Après tout, ils ne doutent pas des découvertes des océanographes ou de l’existence d’autres galaxies. Peut-être y a-t-il certains types de discours où les gens ne veulent pas trouver la bonne réponse autant qu’ils veulent gagner le débat. Peut-être les humains raisonnent-ils pour des raisons autres que la recherche de la vérité —comme d’augmenter leur statut dans leur communauté, ou s’assurer qu’ils ne mettent pas en colère les chefs de leur tribu.

Or, on pourrait croire que la politique souffre du même travers: les électeurs seraient d’accord avec moi s’ils connaissaient mieux les faits. Sauf que les travaux de Kahan et d’autres psychologues de la cognition vont dans l’autre direction. C’est ainsi qu’on a appris ces dernières années qu’aux États-Unis, chez les partisans du parti républicain, la probabilité d’être climatosceptique est singulièrement plus élevée. Plus étonnant encore, le fait d’être républicain ET d’avoir une formation universitaire, renforce le doute à l’égard des changements climatiques!

Il y a même un volet mathématique à cette «découverte»: on teste deux groupes de gens, l’un qui croit au port d’armes en toutes circonstances, l’autre, opposé. On leur montre un tableau statistique simple sur l’impact de la réduction du port d’armes, qui nécessite un calcul simple pour en comprendre la conclusion... et les gens calculent le résultat différemment, suivant leur idéologie!

D’où le titre choisi par Ezra Klein pour son essai: la politique nous rend stupides. «Les gens ne raisonnaient pas pour avoir la bonne réponse, ils raisonnaient pour avoir la réponse qu’ils voulaient être vraie».

Les recherches de Kahan et d’autres confirment en fait ce que les psychologues avaient constaté par d’autres voies depuis longtemps: changer d’idéologie est difficile parce que, derrière toute idéologie, il y a des groupes d’amis, de connaissances, ainsi que des vedettes et des auteurs, auxquels nous nous identifions.
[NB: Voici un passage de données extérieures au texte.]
  Pyruvate <=> Acetyl-CoA. 2 Reduced ferredoxin + Acetyl-CoA + CO2 + 2 H+ <=> 2 Oxidized ferredoxin + Pyruvate + CoA (R01196, EC 1.2.7.11). Catalysed by 2-oxoglutarate/2-oxoacid ferredoxin oxidoreductase subunit alpha: NOCYR_3550; 2-oxoglutarate/2-oxoacid ferredoxin oxidoreductase subunit beta: NOCYR_3551.
  Oxaloacetate <=> Phosphoenolpyruvate. GTP + Oxaloacetate <=> GDP + Phosphoenolpyruvate + CO2 (R00431, EC 4.1.1.32). Catalysed by phosphoenolpyruvate carboxykinase (GTP): pckA (NOCYR_5342).
  Oxaloacetate <=> Phosphoenolpyruvate. ITP + Oxaloacetate <=> IDP + Phosphoenolpyruvate + CO2 (R00726, EC 4.1.1.32). Catalysed by phosphoenolpyruvate carboxykinase (GTP): pckA.
  Sinapyl alcohol <=> Syringyl lignin (R03919, EC 1.11.1.21). Catalysed by catalase-peroxidase: katG (NOCYR_2744).
  Dopamine <=> 3,4-Dihydroxyphenylacetaldehyde. Dopamine + H2O + Oxygen <=> 3,4-Dihydroxyphenylacetaldehyde + Ammonia + Hydrogen peroxide (R04300, EC 1.4.3.4). Catalysed by monoamine oxidase: NOCYR_3073, aofH (NOCYR_4102).
  L-Tyrosine <=> 3-(4-Hydroxyphenyl)pyruvate. L-Tyrosine + 2-Oxoglutarate <=> 3-(4-Hydroxyphenyl)pyruvate + L-Glutamate (R00734, EC 2.6.1.9). Catalysed by histidinol-phosphate aminotransferase: NOCYR_0184, NOCYR_1683, hisC, NOCYR_5382.
  Coniferyl alcohol <=> Guaiacyl lignin (R02596, EC 1.11.1.21). Catalysed by catalase-peroxidase: katG.
  4-Coumaryl alcohol <=> p-Hydroxyphenyl lignin (R04007, EC 1.11.1.21). Catalysed by catalase-peroxidase: katG.
  all-trans-Neurosporene <=> beta-Zeacarotene (R04801, EC 5.5.1.19). Catalysed by lycopene beta-cyclase: NOCYR_0762, NOCYR_2341.
  Isopentenyl diphosphate + Geranyl diphosphate <=> 2-cis,6-trans-Farnesyl diphosphate. Geranyl diphosphate + Isopentenyl diphosphate <=> 2-cis,6-trans-Farnesyl diphosphate + Diphosphate (R08528, EC 2.5.1.68). Catalysed by short-chain Z-isoprenyl diphosphate synthase: uppS (NOCYR_4592).
  Dimethylallyl diphosphate <=> tRNA containing 6-isopentenyladenosine. Dimethylallyl diphosphate + tRNA adenine <=> Diphosphate + tRNA containing 6-isopentenyladenosine (R01122, EC 2.5.1.75). Catalysed by tRNA dimethylallyltransferase: miaA (NOCYR_3710).
  Dimethylallyl diphosphate <=> 1-Hydroxy-2-methyl-2-butenyl 4-diphosphate. Dimethylallyl diphosphate + 2 Oxidized ferredoxin + H2O <=> 1-Hydroxy-2-methyl-2-butenyl 4-diphosphate + 2 Reduced ferredoxin + 2 H+ (R08210, EC 1.17.7.4). Catalysed by 4-hydroxy-3-methylbut-2-en-1-yl diphosphate reductase: ispH.
  Menaquinone <=> Menaquinol. Menaquinone + H+ + NADH <=> Menaquinol + NAD+ (R02964, EC 1.6.5.2). Catalysed by NAD(P)H dehydrogenase (quinone): NOCYR_1166; NAD(P)H dehydrogenase (quinone): NOCYR_2247.
  Phenazine-1-carboxylate <=> 1-Hydroxyphenazine. Phenazine-1-carboxylate + NADH + Oxygen + H+ <=> 1-Hydroxyphenazine + NAD+ + CO2 + H2O (R11578, EC 1.14.13.218). Catalysed by 5-methylphenazine-1-carboxylate 1-monooxygenase: NOCYR_0786.
  (2S,3S)-2,3-Dihydro-2,3-dihydroxybenzoate <=> 2,3-Dihydroxybenzoate. (2S,3S)-2,3-Dihydro-2,3-dihydroxybenzoate + NAD+ <=> 2,3-Dihydroxybenzoate + NADH + H+ (R01505, EC 1.3.1.28). Catalysed by 2,3-dihydro-2,3-dihydroxybenzoate dehydrogenase: entA (NOCYR_4112).
  Isochorismate <=> Salicylate. Isochorismate <=> Salicylate + Pyruvate (R06602, EC 4.2.99.21). Catalysed by salicylate synthetase: mbtI (NOCYR_0625), mbtI (NOCYR_2581).
  Phylloquinol <=> Phylloquinone. Phylloquinone + NADH + H+ <=> Phylloquinol + NAD+ (R03816, EC 1.6.5.2). Catalysed by NAD(P)H dehydrogenase (quinone): NOCYR_1166; NAD(P)H dehydrogenase (quinone): NOCYR_2247.
  L-Valine <=> 3-Methyl-2-oxobutanoic acid. L-Valine + Pyruvate <=> 3-Methyl-2-oxobutanoic acid + L-Alanine (R01215, EC 2.6.1.66). Catalysed by alanine-synthesizing transaminase: NOCYR_2246, NOCYR_5280.
  L-Valine <=> 3-Methyl-2-oxobutanoic acid. L-Valine + H2O + NAD+ <=> 3-Methyl-2-oxobutanoic acid + Ammonia + NADH + H+ (R01434, EC 1.4.1.23). Catalysed by valine dehydrogenase (NAD+): vdh (NOCYR_1282).
  2-Oxoglutarate <=> Succinyl-CoA. 2 Reduced ferredoxin + Succinyl-CoA + CO2 + 2 H+ <=> 2 Oxidized ferredoxin + 2-Oxoglutarate + CoA (R01197, EC 1.2.7.11, 1.2.7.3). Catalysed by 2-oxoglutarate/2-oxoacid ferredoxin oxidoreductase subunit alpha: NOCYR_3550; 2-oxoglutarate/2-oxoacid ferredoxin oxidoreductase subunit beta: NOCYR_3551.
  2-Oxoglutarate <=> Succinyl-CoA. 2-Oxoglutarate + CoA + NAD+ <=> Succinyl-CoA + CO2 + NADH + H+ (R08549, EC 1.2.1.105). Catalysed by dihydrolipoyl dehydrogenase: lpd; multifunctional 2-oxoglutarate metabolism enzyme: kgd (NOCYR_4437).
  L-Glutamate <=> 2-Oxoglutarate. 2 L-Glutamate + NADP+ <=> L-Glutamine + 2-Oxoglutarate + NADPH + H+ (R00114, EC 1.4.1.13). Catalysed by glutamate synthase (NADPH) large chain: NOCYR_0046; glutamate synthase (NADPH) small chain: gltD (NOCYR_0047).
  L-Glutamate <=> L-Glutamyl 5-phosphate. ATP + L-Glutamate <=> ADP + L-Glutamyl 5-phosphate (R00239, EC 2.7.2.11). Catalysed by glutamate 5-kinase: proB (NOCYR_1419).
  L-Glutamate <=> N-Acetyl-L-glutamate. Acetyl-CoA + L-Glutamate <=> CoA + N-Acetyl-L-glutamate (R00259, EC 2.3.1.1). Catalysed by amino-acid N-acetyltransferase: NOCYR_3737; glutamate N-acetyltransferase / amino-acid N-acetyltransferase: argJ (NOCYR_2151); N-acetylglutamate synthase: conserved protein of unknown function (NOCYR_5127).
  N-Acetyl-L-glutamate <=> N-Acetyl-L-glutamate 5-phosphate. ATP + N-Acetyl-L-glutamate <=> ADP + N-Acetyl-L-glutamate 5-phosphate (R02649, EC 2.7.2.8). Catalysed by acetylglutamate kinase: argB (NOCYR_2152).
Fatty acid elongation in Xanthomonas citri subsp. citri Aw12879
Subsystem of Path2Models BMID000000142287, a genome-scale metabolic model of Xanthomonas citri subsp. citri Aw12879. It holds 20 reactions and 8 genes.
The model assigns no subsystems; reactions are grouped by the KEGG pathway of their KEGG reaction. Arrows are two-way because the pipeline did not curate directions.

reaction | equation | compartment | EC | gene rule | PMID
butanoyl-CoA:acetyl-CoA C-butanoyltransferase | CoA + 3-oxohexanoyl-CoA ⇌ acetyl-CoA(4-) + butanoyl-CoA | intracellular | 2.3.1.155, 2.3.1.16, 2.3.1.9 | XCAW_00610 or XCAW_02998 | -
(S)-hydroxyhexanoyl-CoA:NAD+ oxidoreductase | H(+) + NADH(2-) + 3-oxohexanoyl-CoA ⇌ (S)-3-hydroxyhexanoyl-CoA + NAD(+) | intracellular | 1.1.1.211, 1.1.1.35 | XCAW_01811 or XCAW_03030 | -
(S)-Hydroxyhexanoyl-CoA hydro-lyase | H2O + trans-hex-2-enoyl-CoA ⇌ (S)-3-hydroxyhexanoyl-CoA | intracellular | 4.2.1.-, 4.2.1.17, 4.2.1.74 | XCAW_03030 | -
(S)-hydroxyoctanoyl-CoA:NAD+ oxidoreductase | H(+) + NADH(2-) + 3-oxooctanoyl-CoA ⇌ (S)-3-hydroxyoctanoyl-CoA + NAD(+) | intracellular | 1.1.1.211, 1.1.1.35 | XCAW_01811 or XCAW_03030 | -
(S)-Hydroxyoctanoyl-CoA hydro-lyase | H2O + trans-oct-2-enoyl-CoA ⇌ (S)-3-hydroxyoctanoyl-CoA | intracellular | 4.2.1.17, 4.2.1.74 | XCAW_03030 | -
(S)-hydroxydecanoyl-CoA:NAD+ oxidoreductase | H(+) + NADH(2-) + 3-oxodecanoyl-CoA ⇌ (S)-3-hydroxydecanoyl-CoA + NAD(+) | intracellular | 1.1.1.211, 1.1.1.35 | XCAW_01811 or XCAW_03030 | -
(S)-Hydroxydecanoyl-CoA hydro-lyase | H2O + trans-dec-2-enoyl-CoA ⇌ (S)-3-hydroxydecanoyl-CoA | intracellular | 4.2.1.17, 4.2.1.74 | XCAW_03030 | -
(S)-3-hydroxydodecanoyl-CoA:NAD+ oxidoreductase | H(+) + NADH(2-) + 3-oxolauroyl-CoA ⇌ (S)-3-hydroxylauroyl-CoA + NAD(+) | intracellular | 1.1.1.211, 1.1.1.35 | XCAW_01811 or XCAW_03030 | -
(S)-3-Hydroxydodecanoyl-CoA hydro-lyase | H2O + trans-dodec-2-enoyl-CoA(4-) ⇌ (S)-3-hydroxylauroyl-CoA | intracellular | 4.2.1.17, 4.2.1.74 | XCAW_03030 | -
(S)-3-Hydroxytetradecanoyl-CoA:NAD+ oxidoreductase | H(+) + NADH(2-) + 3-oxotetradecanoyl-CoA ⇌ (S)-3-hydroxytetradecanoyl-CoA + NAD(+) | intracellular | 1.1.1.211, 1.1.1.35 | XCAW_01811 or XCAW_03030 | -
(S)-3-Hydroxytetradecanoyl-CoA hydro-lyase | H2O + trans-tetradec-2-enoyl-CoA ⇌ (S)-3-hydroxytetradecanoyl-CoA | intracellular | 4.2.1.17, 4.2.1.74 | XCAW_03030 | -
(S)-3-Hydroxyhexadecanoyl-CoA:NAD+ oxidoreductase | H(+) + NADH(2-) + 3-oxopalmitoyl-CoA(4-) ⇌ NAD(+) + (S)-3-hydroxypalmitoyl-CoA | intracellular | 1.1.1.211, 1.1.1.35 | XCAW_01811 or XCAW_03030 | -
(S)-3-Hydroxyhexadecanoyl-CoA hydro-lyase | H2O + (E)-hexadec-2-enoyl-CoA ⇌ (S)-3-hydroxypalmitoyl-CoA | intracellular | 4.2.1.17, 4.2.1.74 | XCAW_03030 | -
hexadecanoyl-CoA:NADP+ trans-2-oxidoreductase | H(+) + (E)-hexadec-2-enoyl-CoA + NADPH ⇌ NADP(+) + palmitoyl-CoA | intracellular | 1.3.1.38, 1.3.1.8 | XCAW_03340 | -
trans-Tetradec-2-enoyl-CoA reductase | H(+) + NADPH + trans-tetradec-2-enoyl-CoA ⇌ myristoyl-CoA(4-) + NADP(+) | intracellular | 1.3.1.38, 1.3.1.8 | XCAW_03340 | -
trans-Dodec-2-enoyl-CoA reductase | H(+) + NADPH + trans-dodec-2-enoyl-CoA(4-) ⇌ lauroyl-CoA(4-) + NADP(+) | intracellular | 1.3.1.38, 1.3.1.8 | XCAW_03340 | -
trans-Dec-2-enoyl-CoA reductase | H(+) + trans-dec-2-enoyl-CoA + NADPH ⇌ decanoyl-CoA + NADP(+) | intracellular | 1.3.1.38, 1.3.1.8 | XCAW_03340 | -
trans-Oct-2-enoyl-CoA reductase | H(+) + NADPH + trans-oct-2-enoyl-CoA ⇌ octanoyl-CoA(4-) + NADP(+) | intracellular | 1.3.1.38, 1.3.1.8 | XCAW_03340 | -
trans-Hex-2-enoyl-CoA reductase | H(+) + NADPH + trans-hex-2-enoyl-CoA ⇌ NADP(+) + hexanoyl-CoA | intracellular | 1.3.1.38, 1.3.1.8 | XCAW_03340 | -
Palmitoyl-CoA hydrolase | H2O + palmitoyl-CoA ⇌ H(+) + palmitate + CoA | intracellular | 3.1.2.2, 3.1.2.22 | XCAW_03110 or XCAW_03746 or XCAW_02519 | -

Changer de croyance —ou de parti politique— implique de bouleverser tout cet équilibre mental: un choix douloureux.

Comment sortir de ce cercle de renforcement positif? Comment savoir si nos choix que nous croyons rationnels ne sont pas avant tout des biais de confirmation? Kahan conseille de se concentrer sur ce qui provoque le consensus, plutôt que ce qui provoque la polarisation. En science, ce pourrait être, par exemple, ce qui a mal fonctionné pour que le vaccin contre le virus du papillome humain provoque des débats aussi intenses, au contraire du vaccin contre l’hépatite B —pourtant aussi transmissible sexuellement.

Mais en politique, ça peut être plus difficile, nuance Kahan. «Essayez de trouver des désaccords qui ne sont menaçants ni pour vous ni pour votre groupe», et construisez la discussion à partir de là. Un conseil qui nécessite une grosse dose d’humilité: admettre d’abord que les choses auxquelles nous croyons ne sont pas des absolues.